The Financial Post. “Canadians owed more than a trillion dollars on their mortgages as of March of 2011, according to a report released Thursday by the Canadian Mortgage and Housing Corp., which says the record level of household debt in this country is a ’serious issue.’”

“The CMHC reported that housing-related spending of about $330 billion a year in 2010 has risen by 67 per cent since 2001 and now comprises 20.3 per cent of Canada’s gross domestic product in 2010 — which underlines the importance of that debt load, and what might happen to the economy if for any reason Canadians crack under its burden.”

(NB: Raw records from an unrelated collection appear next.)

# Pentose and glucuronate interconversions - Schistocerca gregaria (desert locust)
KEGG pathway sgre00040
Organism: Schistocerca gregaria (desert locust) (Eukaryotes > Animals > Insects > other Insecta)
Class: Metabolism > Carbohydrate metabolism

Glucuronate pathway (uronate pathway) (module M00014, complete in this genome):
1. UDP-glucose <=> UDP-glucuronate. UDP-glucose + H2O + 2 NAD+ <=> UDP-glucuronate + 2 NADH + 2 H+ (R00286, EC 1.1.1.22). Catalysed by UDPglucose 6-dehydrogenase: sgl (126266657).
2. UDP-glucuronate <=> beta-D-Glucuronoside. UDP-glucuronate + ROH <=> UDP + beta-D-Glucuronoside (R01383, EC 2.4.1.17). Catalysed by glucuronosyltransferase: 126281744, 126284862, 126354280.
3. beta-D-Glucuronoside => D-Glucuronate. H2O + beta-D-Glucuronoside <=> D-Glucuronate + Alcohol (R01478, EC 3.2.1.31). Catalysed by beta-glucuronidase: 126271602, 126272386, 126272404, 126272412, 126272419.
4. D-Glucuronate <=> L-Gulonate. L-Gulonate + NADP+ <=> D-Glucuronate + NADPH + H+ (R01481, EC 1.1.1.2). Catalysed by alcohol dehydrogenase (NADP+): 126278359, 126291486, 126291661, 126291778, 126291848, 126291893, 126292108, 126292305, 126293251, 126293292, 126293293, 126293333, 126334694, 126335271, 126335394.
5. L-Gulonate <=> 3-Dehydro-L-gulonate. L-Gulonate + NAD+ <=> 3-Dehydro-L-gulonate + NADH + H+ (R02640, EC 1.1.1.45). Catalysed by L-gulonate 3-dehydrogenase: Had1 (126282026).
6. 3-Dehydro-L-gulonate <=> L-Xylulose. 3-Dehydro-L-gulonate <=> L-Xylulose + CO2 (R01905, EC 4.1.1.34). Catalysed by dehydro-L-gulonate decarboxylase: 126274965.
7. L-Xylulose <=> Xylitol. Xylitol + NADP+ <=> L-Xylulose + NADPH + H+ (R01904, EC 1.1.1.10). Catalysed by L-xylulose reductase: 126291424, 126334828, 126335523.
8. Xylitol <=> D-Xylulose. Xylitol + NAD+ <=> D-Xylulose + NADH + H+ (R01896, EC 1.1.1.14). Catalysed by L-iditol 2-dehydrogenase: 126277929, 126281399, 126281438, 126281974, 126281975, 126304640, 126365946.
9. D-Xylulose <=> D-Xylulose 5-phosphate. ATP + D-Xylulose <=> ADP + D-Xylulose 5-phosphate (R01639, EC 2.7.1.17). Catalysed by xylulokinase: 126278567.

Further reactions:
  D-Glucose 1-phosphate => UDP-glucose. UTP + D-Glucose 1-phosphate <=> Diphosphate + UDP-glucose (R00289, EC 2.7.7.9). Catalysed by UTP--glucose-1-phosphate uridylyltransferase: 126284045, 126291591, 126299185, 126324744, 126335507.
  Xylitol <=> D-Xylose. Xylitol + NADP+ <=> D-Xylose + NADPH + H+ (R01431, EC 1.1.1.21). Catalysed by aldehyde reductase: 126283956, 126283957, 126283958, 126283959, 126287659, 126319934, 126357545.
  D-Xylose => D-Xylonolactone. D-Xylose + NADP+ <=> D-Xylonolactone + NADPH + H+ (R01430, EC 1.1.1.179). Catalysed by dihydrodiol dehydrogenase / D-xylose 1-dehydrogenase (NADP): 126268231, 126281694, 126282002.
  D-Ribulose 5-phosphate <=> D-Xylulose 5-phosphate (R01529, EC 5.1.3.1). Catalysed by ribulose-phosphate 3-epimerase: Rpe (126291572).
  D-Ribulose <=> D-Ribulose 5-phosphate. ATP + D-Ribulose <=> ADP + D-Ribulose 5-phosphate (R01526, EC 2.7.1.47). Catalysed by D-ribulokinase: 126345210.
  L-Arabitol <=> L-Arabinose. L-Arabitol + NAD+ <=> L-Arabinose + NADH + H+ (R01758, EC 1.1.1.21). Catalysed by aldehyde reductase: 126283956, 126283957, 126283958, 126283959, 126287659, 126319934, 126357545.
  L-Arabitol <=> L-Arabinose. L-Arabitol + NADP+ <=> L-Arabinose + NADPH + H+ (R01759, EC 1.1.1.21). Catalysed by aldehyde reductase: 126283956, 126283957, 126283958, 126283959, 126287659, 126319934, 126357545.

Modules complete in this genome:
  Glucuronate pathway (uronate pathway) (M00014)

“‘Concerns expressed about household indebtedness have been largely driven by the total household debt-to-disposable income ratio,’ the report says, noting that the ratio hit a record high of 1.506 in the second quarter of 2011. ‘The major risk in the mortgage market is impairment in a household’s ability to pay, often due to job loss. Recession or other adverse economic scenarios, such as rising interest rates, could certainly pose a challenge for some Canadian households.’”

“Meanwhile, low interest rates, and a relatively small inventory of homes for sale, helped push existing home prices 5.8 per cent higher in 2010, to an average $339,042, and the new housing price index rose 2.2 per cent last year.”

From Presseurop. “Victims of unemployment, the housing bubble and bank loans too easily offered, thousands of families have been forced to abandon their homes. They have lost their jobs, their house, their furniture, their illusions, their hope. Instead, they live with a debt clinging to their ankles, one that will drag along after them for the rest of their lives.”

“Paradoxical as it may seem, the worst is not to be without a home, but what comes after the foreclosure. ‘I’m condemned for life to have no property in my name. I cannot collect a salary, or have a telephone contract, or buy a car, or pay rent if I don’t want them to come after me for the debt,’ laments Elena Parrondo, sitting next to her husband in their flat in the Madrid suburb of Meco that they’re about to lose.”

“‘It’s not something to be relished – being put out into the street with two young children. If we don’t pay the mortgage it’s not because we don’t feel like it, but because we can’t. The banks should be more aware of families’ situations. They’re being left with thousands of homes that remain unoccupied after the foreclosure,’ Elena insists.”

“Lino Samuel Moreno has suffered deeply from the auction of his home. His property went up in smoke, along with his dream of living in Spain. Coming here from Ecuador, he never thought that his dream would become a living nightmare. He arrived around 2002, and in 2006, with all his papers in order, he decided to take the plunge and buy a flat in the Madrid suburb of Valdemoro.”

“Everything went smoothly until he lost his job in 2008. Since then he hasn’t managed to find work for more than four months at a time. The first monthly payment that year went unpaid, then the second, then the third… He tried to renegotiate the payment, but in vain. On October 7 of last year, the dreaded court order to vacate the flat arrived. ‘At 10 a.m., the police showed up to tell us to leave. I embraced my wife. At that moment we got a call from the court telling us we had been granted an extension of three months – but we no longer had any furniture,’ Lino adds, his voice quivering. He now lives in a rented house in Valdemoro, thanks to the City Council, and pays 450 euros a month for it.”